The spatiotemporal control of the electric component of a laser field opened the door to ultrafast science. It is known for very strong terahertz fields that the magnetic field component can drive magnetic dynamics. Spin dynamics can also be driven by the electric field of laser pulses in specific cases, for instance when spin-orbital coupling occurs. 

Conventionally, charge currents are used to generate magnetic fields for magnetic excitations. However, these are difficult to control on the nanometer scale and suffer from joule losses. The possibility to tailor the wave front of laser pulses to form a light vortex, on the other hand, allows for a local magnetization build-up within femtoseconds, which is predicted to last even in the absence of the laser pulses. 
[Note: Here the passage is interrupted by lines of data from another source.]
Pathway: Carotenoid biosynthesis - Thiorhodovibrio litoralis
KEGG pathway tlr00906
Organism: Thiorhodovibrio litoralis (Prokaryotes > Bacteria > other Gammaproteobacteria > Thiorhodovibrio)
Class: Metabolism > Metabolism of terpenoids and polyketides

[Lycopene biosynthesis, geranylgeranyl-PP => lycopene (module M00097, complete in this genome)]
1. Geranylgeranyl diphosphate => Prephytoene diphosphate. 2 Geranylgeranyl diphosphate <=> Diphosphate + Prephytoene diphosphate (R02065, EC 2.5.1.32). Catalysed by 15-cis-phytoene synthase: crtB (Thiosp_01829).
2. Prephytoene diphosphate => 15-cis-Phytoene. Prephytoene diphosphate <=> Diphosphate + 15-cis-Phytoene (R04218, EC 2.5.1.32). Catalysed by 15-cis-phytoene synthase: crtB.
3. 15-cis-Phytoene => 15,9'-dicis-Phytofluene. Reaction R09653. No gene of this genome is placed on this step.
4. 15,9'-dicis-Phytofluene => 9,15,9'-tricis-zeta-Carotene. Reaction R09654. No gene of this genome is placed on this step.
5. 9,15,9'-tricis-zeta-Carotene => 9,9'-dicis-zeta-Carotene. Reaction R09655. No gene of this genome is placed on this step.
6. 9,9'-dicis-zeta-Carotene => 7,9,9'-tricis-Neurosporene. Reaction R09656. No gene of this genome is placed on this step.
7. 7,9,9'-tricis-Neurosporene => 7,9,7',9'-tetracis-Lycopene. Reaction R09658. No gene of this genome is placed on this step.
8. 7,9,7',9'-tetracis-Lycopene => Lycopene. Reaction R07512. No gene of this genome is placed on this step.
9. From the product of step 2: 15-cis-Phytoene => all-trans-Phytofluene. 15-cis-Phytoene + Acceptor <=> all-trans-Phytofluene + Reduced acceptor (R09692, EC 1.3.99.28, 1.3.99.29, 1.3.99.31). Catalysed by phytoene desaturase: crtI (Thiosp_01830).
10. all-trans-Phytofluene => all-trans-zeta-Carotene. all-trans-Phytofluene + Acceptor <=> all-trans-zeta-Carotene + Reduced acceptor (R04787, EC 1.3.99.28, 1.3.99.29, 1.3.99.31). Catalysed by phytoene desaturase: crtI.
11. all-trans-zeta-Carotene => all-trans-Neurosporene. all-trans-zeta-Carotene + Reduced acceptor + Oxygen <=> all-trans-Neurosporene + 2 H2O + Acceptor (R04798, EC 1.3.99.26, 1.3.99.28, 1.3.99.31). Catalysed by phytoene desaturase: crtI.
12. all-trans-Neurosporene => Lycopene. all-trans-Neurosporene + Reduced acceptor + Oxygen <=> Lycopene + Acceptor + 2 H2O (R04800, EC 1.3.99.26, 1.3.99.31). Catalysed by phytoene desaturase: crtI.

[Spirilloxanthin biosynthesis, bacteria, lycopene => spirilloxanthin (module M01039, complete in this genome)]
1. Lycopene => 1-Hydroxy-1,2-dihydrolycopene. Lycopene + H2O <=> 1-Hydroxy-1,2-dihydrolycopene (R07519, EC 4.2.1.131). Catalysed by carotenoid 1,2-hydratase: crtC (Thiosp_04249).
2. 1-Hydroxy-1,2-dihydrolycopene => 3,4-Dehydrorhodopin. 1-Hydroxy-1,2-dihydrolycopene + Acceptor <=> 3,4-Dehydrorhodopin + Reduced acceptor (R07520, EC 1.3.99.27). Catalysed by 1-hydroxycarotenoid 3,4-desaturase: crtD (Thiosp_04248).
3. 3,4-Dehydrorhodopin => Anhydrorhodovibrin. 3,4-Dehydrorhodopin + S-Adenosyl-L-methionine <=> Anhydrorhodovibrin + S-Adenosyl-L-homocysteine (R07521, EC 2.1.1.210). Catalysed by demethylspheroidene O-methyltransferase: crtF (Thiosp_04246).
4. Anhydrorhodovibrin => Rhodovibrin. Anhydrorhodovibrin + H2O <=> Rhodovibrin (R07522, EC 4.2.1.131). Catalysed by carotenoid 1,2-hydratase: crtC.
5. Rhodovibrin <=> Hydroxyspirilloxanthin (R07523, EC 1.3.99.27). Catalysed by 1-hydroxycarotenoid 3,4-desaturase: crtD.
6. Hydroxyspirilloxanthin => Spirilloxanthin. Hydroxyspirilloxanthin + S-Adenosyl-L-methionine <=> Spirilloxanthin + S-Adenosyl-L-homocysteine (R07524, EC 2.1.1.210). Catalysed by demethylspheroidene O-methyltransferase: crtF.

[Further reactions]
  gamma-Carotene => 1'-Hydroxy-gamma-carotene. gamma-Carotene + H2O <=> 1'-Hydroxy-gamma-carotene (R07516, EC 4.2.1.131). Catalysed by carotenoid 1,2-hydratase: crtC.
  1'-Hydroxy-1',2'-dihydro-beta,psi-caroten-4'-one => Thiothece-474. 1'-Hydroxy-1',2'-dihydro-beta,psi-caroten-4'-one + S-Adenosyl-L-methionine <=> Thiothece-474 + S-Adenosyl-L-homocysteine (R12753, EC 2.1.1.210). Catalysed by demethylspheroidene O-methyltransferase: crtF.
  Prephytoene diphosphate => 15-cis-Phytoene. Prephytoene diphosphate <=> all-trans-Phytoene + Diphosphate (R07270, EC 2.5.1.32). Catalysed by 15-cis-phytoene synthase: crtB.
  all-trans-Neurosporene => Chloroxanthin. all-trans-Neurosporene + H2O <=> Chloroxanthin (R07532, EC 4.2.1.131). Catalysed by carotenoid 1,2-hydratase: crtC.
  Chloroxanthin => 3,4-Dihydrospheroidene. Chloroxanthin + S-Adenosyl-L-methionine <=> 3,4-Dihydrospheroidene + S-Adenosyl-L-homocysteine (R07533, EC 2.1.1.210). Catalysed by demethylspheroidene O-methyltransferase: crtF.
  Chloroxanthin <=> Demethylspheroidene (R07534, EC 1.3.99.27). Catalysed by 1-hydroxycarotenoid 3,4-desaturase: crtD.
  Demethylspheroidene => Spheroidene. Demethylspheroidene + S-Adenosyl-L-methionine <=> Spheroidene + S-Adenosyl-L-homocysteine (R07535, EC 2.1.1.210). Catalysed by demethylspheroidene O-methyltransferase: crtF.
  Spheroidene => Hydroxyspheroidene. Spheroidene + H2O <=> Hydroxyspheroidene (R07536, EC 4.2.1.131). Catalysed by carotenoid 1,2-hydratase: crtC.
  Spheroidenone => Hydroxyspheroidenone. Spheroidenone + H2O <=> Hydroxyspheroidenone (R07539, EC 4.2.1.131). Catalysed by carotenoid 1,2-hydratase: crtC.
  1-Hydroxy-1,2-dihydrolycopene => 3,4-Dihydroanhydrorhodovibrin. 1-Hydroxy-1,2-dihydrolycopene + S-Adenosyl-L-methionine <=> 3,4-Dihydroanhydrorhodovibrin + S-Adenosyl-L-homocysteine (R07527, EC 2.1.1.210). Catalysed by demethylspheroidene O-methyltransferase: crtF.
  3,4-Dihydroanhydrorhodovibrin => 3',4'-Dihydrorhodovibrin. 3,4-Dihydroanhydrorhodovibrin + H2O <=> 3',4'-Dihydrorhodovibrin (R07528, EC 4.2.1.131). Catalysed by carotenoid 1,2-hydratase: crtC.
  3',4'-Dihydrorhodovibrin => 3,4,3',4'-Tetrahydrospirilloxanthin. 3',4'-Dihydrorhodovibrin + S-Adenosyl-L-methionine <=> 3,4,3',4'-Tetrahydrospirilloxanthin + S-Adenosyl-L-homocysteine (R07529, EC 2.1.1.210). Catalysed by demethylspheroidene O-methyltransferase: crtF.
  Chlorobactene => Hydroxychlorobactene. Chlorobactene + H2O <=> Hydroxychlorobactene (R07543, EC 4.2.1.131). Catalysed by carotenoid 1,2-hydratase: crtC.
  1'-Hydroxy-gamma-carotene <=> 1'-Hydroxytorulene (R07517, EC 1.14.99.-). Catalysed by 1-hydroxycarotenoid 3,4-desaturase: crtD.

[Modules complete in this genome]
  Lycopene biosynthesis, geranylgeranyl-PP => lycopene (M00097)
  Spirilloxanthin biosynthesis, bacteria, lycopene => spirilloxanthin (M01039)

The basic idea is to combine a Gaussian XUV beam and an IR light vortex that carries an orbital angular momentum. With these beams, it has been demonstrated previously that the OAM can be transferred to electrons. In contrast to the stimulated emission depletion effect, this arrangement can populate states that embody a nanoscale charge current loop, giving rise to an atomic-size magnetic moment.

By the combination of a Gaussian XUV laser beam with an infrared optical vortex, helium atoms can be magnetized at the nanoscale.

Magnetic simulations meet experimental data

The effect described above was simulated by Jonas Wätzel and coworkers at the Martin-Luther-University Halle-Wittenberg in Germany. To prove the hypothesis, a team of international researchers from Germany, Switzerland, Slovenia and Italy conducted an experiment at the low density matter (LDM) beamline at the FERMI free electron laser in Trieste, Italy. The experts from the Optics groups at PSI took care of the generation of a clean optical vortex in the infrared laser pulse. The outcome of this experiment demonstrates  how to generate nanoscale ferromagnetically aligned magnetic moments with a laser and shows how to control their characteristics. The agreement of the experimental results and the ab initio modeling confirms the femtosecond buildup of atomically confined directed current densities leading to the formation of nanometer scale magnetization that lasts for nanoseconds.

The results were published in the cover page article of Physics Review Letters 128, Vol 15 on April 13th, 2022.